My sperm are slow and shitty and it makes me feel slow and shitty most days, so my wife and I had to do IVF back in April 2022. Well, I guess we actually started in February 2022 and it finished, unsuccessfully, in April 2022. It started with a real whimper, too — I got shitfaced the night before it even began.
If you believe in karma and all that, maybe that’s why it didn’t work. Then we did it again before we went to Fiji, and that one didn’t work either. So, I tell you all this to help you understand that I might be coming at all this from a biased place, and I get that. I can lean into my own shortcomings, though.
When we did IVF the first time, leading up to it and throughout it, I regularly had to be in fertility clinic waiting rooms, either to support my wife for an appointment, learn what was going on, do a blood draw, or jerk off into a cup. I almost never saw other men in these appointments. Usually it was a woman, alone and in sunglasses, on her work laptop. You’d see a man maybe 2 out of every 10–12 times. It was interesting.
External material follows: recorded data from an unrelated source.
p75(NTR)-mediated signaling
Mus musculus, NCI-Nature Pathway Interaction Database, Enrichment Map gene sets

Note: members projected from human orthologs

Genes (65):
- Bcl2l11 (BCL2 like 11)
- Casp6 (caspase 6)
- Smpd2 (sphingomyelin phosphodiesterase 2, neutral)
- Prkacb (protein kinase, cAMP dependent, catalytic, beta)
- Ndn (necdin, MAGE family member)
- Psen1 (presenilin 1)
- Casp9 (caspase 9)
- Ikbkb (inhibitor of kappaB kinase beta)
- Plg (plasminogen)
- Prkcz (protein kinase C, zeta)
- Ncstn (nicastrin)
- Shc1 (src homology 2 domain-containing transforming protein C1)
- Xiap (X-linked inhibitor of apoptosis)
- Sort1 (sortilin 1)
- Aph1b (aph1 homolog B, gamma secretase subunit)
- Maged1 (MAGE family member D1)
- Lingo1 (leucine rich repeat and Ig domain containing 1)
- Ripk2 (receptor (TNFRSF)-interacting serine-threonine kinase 2)
- Mapk8 (mitogen-activated protein kinase 8)
- Adam17 (a disintegrin and metallopeptidase domain 17)
- Mapk9 (mitogen-activated protein kinase 9)
- Myd88 (myeloid differentiation primary response gene 88)
- Rhoc (ras homolog family member C)
- Birc2 (baculoviral IAP repeat-containing 2)
- Zfp369 (zinc finger protein 369)
- Mag (myelin-associated glycoprotein)
- Trp53 (transformation related protein 53)
- Bex1 (brain expressed X-linked 1)
- Diablo (diablo, IAP-binding mitochondrial protein)
- Chuk (conserved helix-loop-helix ubiquitous kinase)
- Irak1 (interleukin-1 receptor-associated kinase 1)
- Pik3ca (phosphatidylinositol-4,5-bisphosphate 3-kinase catalytic subunit alpha)
- Bdnf (brain derived neurotrophic factor)
- Bad (BCL2-associated agonist of cell death)
- Omg (oligodendrocyte myelin glycoprotein)
- Furin (furin, paired basic amino acid cleaving enzyme)
- Ntf3 (neurotrophin 3)
- Akt1 (Akt serine/threonine kinase 1)
- Ntrk1 (neurotrophic tyrosine kinase, receptor, type 1)
- Prkci (protein kinase C, iota)
- Apaf1 (apoptotic peptidase activating factor 1)
- Traf6 (TNF receptor-associated factor 6)
- Casp3 (caspase 3)
- Ywhae (tyrosine 3-monooxygenase/tryptophan 5-monooxygenase activation protein, epsilon polypeptide)
- Ngf (nerve growth factor)
- Mapk10 (mitogen-activated protein kinase 10)
- Ntf5 (neurotrophin 5)
- Sqstm1 (sequestosome 1)
- Rac1 (Rac family small GTPase 1)
- App (amyloid beta precursor protein)
- Ngfr (nerve growth factor receptor (TNFR superfamily, member 16))
- Mmp3 (matrix metallopeptidase 3)
- Bex3 (brain expressed X-linked 3)
- Pik3r1 (phosphoinositide-3-kinase regulatory subunit 1)
- Rhob (ras homolog family member B)
- E2f1 (E2F transcription factor 1)
- Mageh1 (MAGE family member H1)
- Nsmce3 (NSE3 homolog, SMC5-SMC6 complex component)
- Arhgdia (Rho GDP dissociation inhibitor alpha)
- Mmp7 (matrix metallopeptidase 7)
- Rtn4 (reticulon 4)
- Prdm4 (PR domain containing 4)
- Rhoa (ras homolog family member A)
- Birc3 (baculoviral IAP repeat-containing 3)
- Ikbkg (inhibitor of kappaB kinase gamma)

So, one time I told my old therapist that stat, and he said something like “Well, the men are obviously working/earning or watching the existing kids.”
That seemed like a reasonable-enough assumption, although I did wonder at the time why people would be in a fertility clinic if they already had pre-existing kids — then, months later, I learned we have a term for that: “secondary infertility.” Not sure how I feel about all that, but eh.
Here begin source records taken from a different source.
Disease: enhanced S-cone syndrome 2
Species: Rattus norvegicus
Database: Alliance of Genome Resources disease annotations
Description: A retinal disease that is characterized by an increased number of cones in the retina, primarily those expressing S-cone opsins that has material basis in compound heterozygous and homozygous mutation in the NRL gene on chromosome 14q11.
Identifier: DOID:0061232
Synonyms: ESCS2
Parent terms: is a enhanced S-cone syndrome
Evidence codes: IEA electronic annotation

Associated genes (1):
- Nrl (neural retina leucine zipper): implicated via orthology, IEA based on NRL (Hsa)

OK, so point being — I never saw dudes around. At the same time, I was working out with this F3 group which was a bunch of affluent dads-of-3, and a lot of them were good guys, but a lot of them were also flippant as hell about fatherhood, i.e. “Wifey’s out of town, gotta babysit my kids this weekend!” (You don’t babysit your own kids.) Between failing at IVF and hearing those guys chatter every morning, I think I broke my brain.
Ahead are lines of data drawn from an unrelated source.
# lamina

Organism: Homo sapiens
Source: Harmonizome dataset GeneRIF Biological Term Annotations
Set type: biological term
Association: gene-biological term associations from literature-supported statements describing functions of genes
Measurement: association by literature curation

Genes (78):
- IL10 (interleukin 10)
- IFNG (interferon gamma)
- ITGA6 (integrin subunit alpha 6)
- CCR9 (C-C motif chemokine receptor 9)
- LMNA (lamin A/C)
- TMPO (thymopoietin)
- IL17A (interleukin 17A)
- IL15 (interleukin 15)
- OPRM1 (opioid receptor mu 1)
- STAT4 (signal transducer and activator of transcription 4)
- MAPKBP1 (mitogen-activated protein kinase binding protein 1)
- TGFA (transforming growth factor alpha)
- SERPINE1 (serpin family E member 1)
- TOR1AIP1 (torsin 1A interacting protein 1)
- GJA1 (gap junction protein alpha 1)
- MMP2 (matrix metallopeptidase 2)
- MBL2 (mannose binding lectin 2)
- AGRN (agrin)
- ACHE (acetylcholinesterase (Yt blood group))
- BIRC5 (baculoviral IAP repeat containing 5)
- TNFSF13 (TNF superfamily member 13)
- NOTCH1 (notch receptor 1)
- SUN1 (Sad1 and UNC84 domain containing 1)
- LOXL1 (lysyl oxidase like 1)
- TGFB1 (transforming growth factor beta 1)
- DEFB1 (defensin beta 1)
- PRR14 (proline rich 14)
- CX3CR1 (C-X3-C motif chemokine receptor 1)
- CD28 (CD28 molecule)
- CCL20 (C-C motif chemokine ligand 20)
- CALB2 (calbindin 2)
- LMNB1 (lamin B1)
- LYVE1 (lymphatic vessel endothelial hyaluronan receptor 1)
- MMP9 (matrix metallopeptidase 9)
- HEPH (hephaestin)
- VIM (vimentin)
- RARG (retinoic acid receptor gamma)
- TNFSF15 (TNF superfamily member 15)
- HSPA5 (heat shock protein family A (Hsp70) member 5)
- LMNB2 (lamin B2)
- FOXP3 (forkhead box P3)
- UBE2I (ubiquitin conjugating enzyme E2 I)
- TLR2 (toll like receptor 2)
- NOD2 (nucleotide binding oligomerization domain containing 2)
- SOD2 (superoxide dismutase 2)
- COL6A6 (collagen type VI alpha 6 chain)
- MKI67 (marker of proliferation Ki-67)
- RAG1 (recombination activating 1)
- CD8A (CD8 subunit alpha)
- FN1 (fibronectin 1)
- PPP1CA (protein phosphatase 1 catalytic subunit alpha)
- IL18 (interleukin 18)
- CD86 (CD86 molecule)
- NFATC1 (nuclear factor of activated T cells 1)
- TNFRSF13B (TNF receptor superfamily member 13B)
- PTCRA (pre T cell antigen receptor alpha)
- BANF1 (barrier to autointegration nuclear assembly factor 1)
- HGF (hepatocyte growth factor)
- COL1A1 (collagen type I alpha 1 chain)
- TREM1 (triggering receptor expressed on myeloid cells 1)
- COL6A1 (collagen type VI alpha 1 chain)
- MMP3 (matrix metallopeptidase 3)
- PLAU (plasminogen activator, urokinase)
- ICOS (inducible T cell costimulator)
- RXFP1 (relaxin family peptide receptor 1)
- NOS2 (nitric oxide synthase 2)
- EMD (emerin)
- NDEL1 (nudE neurodevelopment protein 1 like 1)
- TLR4 (toll like receptor 4)
- MTHFR (methylenetetrahydrofolate reductase)
- ITGAE (integrin subunit alpha E)
- GREM1 (gremlin 1, DAN family BMP antagonist)
- AICDA (activation induced cytidine deaminase)
- CRHR1 (corticotropin releasing hormone receptor 1)
- ELN (elastin)
- TNFRSF17 (TNF receptor superfamily member 17)
- LGALS3 (galectin 3)
- DEFA5 (defensin alpha 5)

It caused me to write this once.
Alright, so what I’ve tried to establish so far (possibly poorly) is that dudes don’t often seem to “show up” on this journey. Obviously this varies tremendously by person. Some guys do show up, and some guys understand there’s a difference between “traditional masculinity” (lift heavy, earn big, sire children) and “modern masculinity” (in which women can and do outearn men often, and jobs of strength have been largely outsourced, so maybe we need a new role for men). I think most guys I know are stuck in the old paradigm, trying to make it work, and if you even mention a new paradigm, they typically point to their earnings, virility, or “the need for strong men.” I think we need strong men, but I think the confusion is about what the word “strong” means. You can be strong in other ways aside from sperm, deadlift, and ability to close deals. That’s where I think we’re missing the boat.